Quem vai a Ouro Preto se impressiona definitivamente com as sombras concretas do passado brasileiro há alguns séculos de distância, conservado em monumento histórico feito de uma cidade inteira.
Não é como outros lugares, em que a história é vista aqui e ali a conta-gotas, não, em Ouro Preto você caminha, respira, habita dentro da história. Os casarões, as igrejas e os muros projetam as sombras do passado e o viajante navega entre essas projeções como se tivesse realmente voltado no tempo da história, mais precisamente ao Século XVIII.
Curiosamente é também uma cidade de muita juventude: cheia de estudantes morando nos casarões transformados em repúblicas há décadas. Essas moradias estudantis são mantidas por confrarias tradicionalíssimas formadas pelos eternos e fiéis ex-estudantes que recepcionam os novos a cada ano. Isso mantém a cidade em constante clima de festa e irreverência.
Ouro Preto, além de ser uma cidade, também pode ser considerada um poema em forma de casarões, igrejas e ladeiras. Um poema que é cantado por tantos poetas desde que o lugar existe, desde Tomás Antônio Gonzaga passando por Cecília Meireles, Vinícius de Moraes e tantos outros, famosos ou anônimos.
Em 1950 o poeta Murilo Mendes vê Ouro Preto e escreve a série de poemas intitulada Contemplação de Ouro Preto.

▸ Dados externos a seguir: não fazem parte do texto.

Cysteine and methionine metabolism - Corynebacterium heidelbergense
KEGG pathway chei00270
Organism: Corynebacterium heidelbergense (Prokaryotes > Bacteria > Actinomycetota > Corynebacterium)
Class: Metabolism > Amino acid metabolism

Cysteine and methionine are sulfur-containing amino acids. Cysteine is synthesized from serine through different pathways in different organism groups. In bacteria and plants, cysteine is converted from serine (via acetylserine) by transfer of hydrogen sulfide. In animals, methionine-derived homocysteine is used as sulfur source and its condensation product with serine (cystathionine) is converted to cysteine. Cysteine is metabolized to pyruvate in multiple routes. Methionine is an essential amino acid, which animals cannot synthesize. In bacteria and plants, methionine is synthesized from aspartate. S-Adenosylmethionine (SAM), synthesized from methionine and ATP, is a methyl group donor in many important transfer reactions including DNA methylation for regulation of gene expression. SAM may also be used to regenerate methionine in the methionine salvage pathway.

## Methionine biosynthesis, aspartate => homoserine => methionine (module M00017, complete in this genome)
(1) L-Aspartate => 4-Phospho-L-aspartate. ATP + L-Aspartate <=> ADP + 4-Phospho-L-aspartate (R00480, EC 2.7.2.4). Catalysed by aspartate kinase: lysC (CHEID_09900).
(2) 4-Phospho-L-aspartate => L-Aspartate 4-semialdehyde. L-Aspartate 4-semialdehyde + Orthophosphate + NADP+ <=> 4-Phospho-L-aspartate + NADPH + H+ (R02291, EC 1.2.1.11). Catalysed by aspartate-semialdehyde dehydrogenase: asd (CHEID_09895).
(3) L-Aspartate 4-semialdehyde <=> L-Homoserine. L-Homoserine + NAD+ <=> L-Aspartate 4-semialdehyde + NADH + H+ (R01773, EC 1.1.1.3). Catalysed by homoserine dehydrogenase: hom (CHEID_06890). Alternatively: L-Homoserine + NADP+ <=> L-Aspartate 4-semialdehyde + NADPH + H+ (R01775, EC 1.1.1.3). Catalysed by homoserine dehydrogenase: hom.
(4) L-Homoserine <=> O-Succinyl-L-homoserine. Succinyl-CoA + L-Homoserine <=> CoA + O-Succinyl-L-homoserine (R01777, EC 2.3.1.46). Catalysed by homoserine O-acetyltransferase/O-succinyltransferase: metX (CHEID_08625).
(5) O-Succinyl-L-homoserine => L-Cystathionine. O-Succinyl-L-homoserine + L-Cysteine <=> L-Cystathionine + Succinate (R03260, EC 2.5.1.48). Catalysed by cystathionine gamma-synthase: metB (CHEID_00335).
(6) From the product of step 3: L-Homoserine => O-Phospho-L-homoserine. ATP + L-Homoserine <=> ADP + O-Phospho-L-homoserine (R01771, EC 2.7.1.39). Catalysed by homoserine kinase: thrB (CHEID_06880).
(7) O-Phospho-L-homoserine => L-Cystathionine. Reaction R13363. No gene of this genome is placed on this step.
(8) L-Cystathionine => L-Homocysteine. L-Cystathionine + H2O <=> L-Homocysteine + Ammonia + Pyruvate (R01286, EC 4.4.1.13). Catalysed by cysteine-S-conjugate beta-lyase: patB (CHEID_03455).
(9) L-Homocysteine => L-Methionine. 5-Methyltetrahydropteroyltri-L-glutamate + L-Homocysteine <=> Tetrahydropteroyltri-L-glutamate + L-Methionine (R04405, EC 2.1.1.14). Catalysed by 5-methyltetrahydropteroyltriglutamate--homocysteine methyltransferase: metE (CHEID_01220).

## Cysteine biosynthesis, serine => cysteine (module M00021, complete in this genome)
(1) L-Serine <=> O-Acetyl-L-serine. L-Serine + Acetyl-CoA <=> O-Acetyl-L-serine + CoA (R00586, EC 2.3.1.30). Catalysed by serine O-acetyltransferase: cysE (CHEID_01995).
(2) O-Acetyl-L-serine + Hydrogen sulfide => L-Cysteine. O-Acetyl-L-serine + Hydrogen sulfide <=> L-Cysteine + Acetate (R00897, EC 2.5.1.47). Catalysed by cysteine synthase: cysK (CHEID_02000).

## Methionine degradation (module M00035, partly present)
(1) L-Methionine => S-Adenosyl-L-methionine. Orthophosphate + Diphosphate + S-Adenosyl-L-methionine <=> ATP + L-Methionine + H2O (R00177, EC 2.5.1.6). Catalysed by S-adenosylmethionine synthetase: metK (CHEID_05265).
(2) S-Adenosyl-L-methionine => S-Adenosyl-L-homocysteine. Reaction R04858. No gene of this genome is placed on this step.
(3) S-Adenosyl-L-homocysteine => L-Homocysteine. S-Adenosyl-L-homocysteine + H2O <=> Adenosine + L-Homocysteine (R00192, EC 3.13.2.1). Catalysed by adenosylhomocysteinase: ahcY (CHEID_08290).
(4) L-Serine + L-Homocysteine => L-Cystathionine. Reaction R01290. No gene of this genome is placed on this step.

## Further reactions
  5'-Methylthioadenosine => S-Methyl-5-thio-D-ribose 1-phosphate. 5'-Methylthioadenosine + Orthophosphate <=> Adenine + S-Methyl-5-thio-D-ribose 1-phosphate (R01402, EC 2.4.2.28). Catalysed by purine-nucleoside/S-methyl-5'-thioadenosine phosphorylase / adenosine deaminase: yfiH (CHEID_04115).
  Methanethiol => L-Methionine. O-Acetyl-L-homoserine + Methanethiol <=> L-Methionine + Acetate (R00651, EC 2.5.1.49). Catalysed by O-acetylhomoserine (thiol)-lyase: metZ (CHEID_08620).
  L-Homoserine => O-Acetyl-L-homoserine. Acetyl-CoA + L-Homoserine <=> CoA + O-Acetyl-L-homoserine (R01776, EC 2.3.1.31). Catalysed by homoserine O-acetyltransferase/O-succinyltransferase: metX.
  O-Acetyl-L-homoserine => L-Homocysteine. O-Acetyl-L-homoserine + Hydrogen sulfide <=> L-Homocysteine + Acetate (R01287, EC 2.5.1.49). Catalysed by O-acetylhomoserine (thiol)-lyase: metZ.
  O-Acetyl-L-homoserine => L-Homocysteine. O-Acetyl-L-homoserine + Thiosulfate + Thioredoxin + H+ <=> L-Homocysteine + Sulfite + Thioredoxin disulfide + Acetate (R02026). Catalysed by cystathionine gamma-synthase: metB; O-acetylhomoserine (thiol)-lyase: metZ.
  O-Acetyl-L-homoserine => L-Cystathionine. O-Acetyl-L-homoserine + L-Cysteine <=> L-Cystathionine + Acetate (R03217, EC 2.5.1.48). Catalysed by cystathionine gamma-synthase: metB.
  O-Succinyl-L-homoserine => 2-Oxobutanoate. O-Succinyl-L-homoserine + H2O <=> 2-Oxobutanoate + Succinate + Ammonia (R00999, EC 2.5.1.48). Catalysed by cystathionine gamma-synthase: metB.
  2-Oxobutanoate <=> (S)-2-Aminobutanoate. (S)-2-Aminobutanoate + 2-Oxoglutarate <=> 2-Oxobutanoate + L-Glutamate (R10991, EC 2.6.1.42). Catalysed by branched-chain amino acid aminotransferase: ilvE2 (CHEID_03890), ilvE3 (CHEID_08110).
  O-Succinyl-L-homoserine => L-Homocysteine. O-Succinyl-L-homoserine + Hydrogen sulfide <=> L-Homocysteine + Succinate (R01288, EC 2.5.1.48). Catalysed by cystathionine gamma-synthase: metB.
  L-Cysteine <=> Pyruvate. L-Cysteine + H2O <=> Hydrogen sulfide + Pyruvate + Ammonia (R00782, EC 4.4.1.13). Catalysed by cysteine-S-conjugate beta-lyase: patB.
  Mercaptopyruvate => 3-Mercaptolactate. 3-Mercaptolactate + NAD+ <=> Mercaptopyruvate + NADH + H+ (R03104, EC 1.1.1.27). Catalysed by L-lactate dehydrogenase: ldhA (CHEID_00565).
  Mercaptopyruvate => Pyruvate. Mercaptopyruvate + Thioredoxin <=> Hydrogen sulfide + Pyruvate + Thioredoxin disulfide (R03105, EC 2.8.1.2). Catalysed by thiosulfate/3-mercaptopyruvate sulfurtransferase: sseA1 (CHEID_01075), sseA2 (CHEID_08495).
  L-Cystine => Thiocysteine. L-Cystine + H2O <=> Pyruvate + Ammonia + Thiocysteine (R02408, EC 4.4.1.13). Catalysed by cysteine-S-conjugate beta-lyase: patB.
  L-Serine => Dehydroalanine. L-Serine <=> Dehydroalanine + H2O (R00590, EC 4.3.1.17). Catalysed by L-serine dehydratase: tdcG (CHEID_07880).
  O-Phospho-L-serine <=> 3-Phosphonooxypyruvate. O-Phospho-L-serine + 2-Oxoglutarate <=> 3-Phosphonooxypyruvate + L-Glutamate (R04173, EC 2.6.1.52). Catalysed by phosphoserine aminotransferase: serC (CHEID_02160).
  3-Phosphonooxypyruvate <=> 3-Phospho-D-glycerate. 3-Phospho-D-glycerate + NAD+ <=> 3-Phosphonooxypyruvate + NADH + H+ (R01513, EC 1.1.1.95). Catalysed by D-3-phosphoglycerate dehydrogenase / 2-oxoglutarate reductase: serA (CHEID_06555).
  O-Phospho-L-serine => L-Cysteine. O-Phospho-L-serine + Hydrogen sulfide <=> L-Cysteine + Orthophosphate (R07274, EC 2.5.1.47). Catalysed by cysteine synthase: cysK.
  (2R)-3-Sulfolactate <=> 3-Sulfopyruvate. (2R)-3-Sulfolactate + NAD+ <=> 3-Sulfopyruvate + NADH + H+ (R07136, EC 1.1.1.37). Catalysed by malate dehydrogenase: mdh (CHEID_03265).

## Modules complete in this genome
  Cysteine biosynthesis, serine => cysteine (M00021)
  Methionine biosynthesis, aspartate => homoserine => methionine (M00017)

Sua visão capta desde as imagens sombrias até as luminosas, vai da morte à vida, do pesado ao leve:
Ruínas de solares e sobrados
Onde pairam espectros de poetas,
De padres doidos, de reformadores
…
O canto alternativo das igrejas
Nos leves sinos da levitação
Cruzando-se em cerrado contraponto,
São Francisco de Assis adverte ao Carmo,
São Francisco de Paula à matriz do Pilar.
(in: Motivos de Ouro Preto)
(...)
Em sua contemplação, Murilo Mendes toca a atmosfera histórica, a religião, a arquitetura, a arte, as figuras e personagens populares e as de renome ligadas à cidade: Aleijadinho, Joaquim José, dona Adelaide…
O passeio do poeta naquela época coincide exatamente com o nosso passeio de agora, quando estamos lá em visita:
Tu, Ouro Preto,
Que outrora foste
E agora inda és.
De qualquer ângulo
Tu sempre és bela!
De qualquer ângulo
Ao olho amante
Sempre és igual.
(in: Romance de Ouro Preto)
(...)
Minha alma sobe ladeiras,
Minha alma desce ladeiras
Com uma candeia na mão,
Procurando nas igrejas
Da cidade e do sertão
O gênio das Minas Gerais
(in: Romance das Igrejas de Minas)
Eu vi a cidade barroca
Vivendo da luz do céu
(in: Flores de Ouro Preto)
Murilo Mendes dedica ao arquiteto Lúcio Costa - que projetou Brasília junto com Niemeyer - um poema sobre a fantástica, singela e belíssima igreja de São Francisco:
Solta, suspensa no espaço,
Clara vitória da forma
E de humana geometria
Inventando um molde abstrato;
Ao mesmo tempo, segura,
Recriada na razão,
Em número, peso, medida
(in: São Francisco de Assis de Ouro Preto)
O poeta fala também das luminárias e da lua, que tanto se destacam ao observador que passeia à noite pela cidade:
Em Ouro Preto
- Viva a sua luz-
Vi luminárias
Dependuradas,
Vi luminárias
Que a mão conduz,
Vi luminárias
Verdes, vermelhas,
Vi luminárias
Roxas, azuis.
(in: Luminárias de Ouro Preto)
No Carmo lua:
Que lua grande,
Corpo estendido,
Lua longueira…
Mas que luarão
Nesses retângulos
Que o Carmo tem!
O Carmo é mesmo
Todo um luar.
(in “A lua de Ouro Preto”)
E afinal, a cidade de Ouro Preto, hoje, é um lugar extremamente acessível e confortável ao viajante. Totalmente equipada com a infraestrutura padrão dos lugares turísticos. Há hotéis, restaurantes, museus, eventos e passeios para todos os públicos.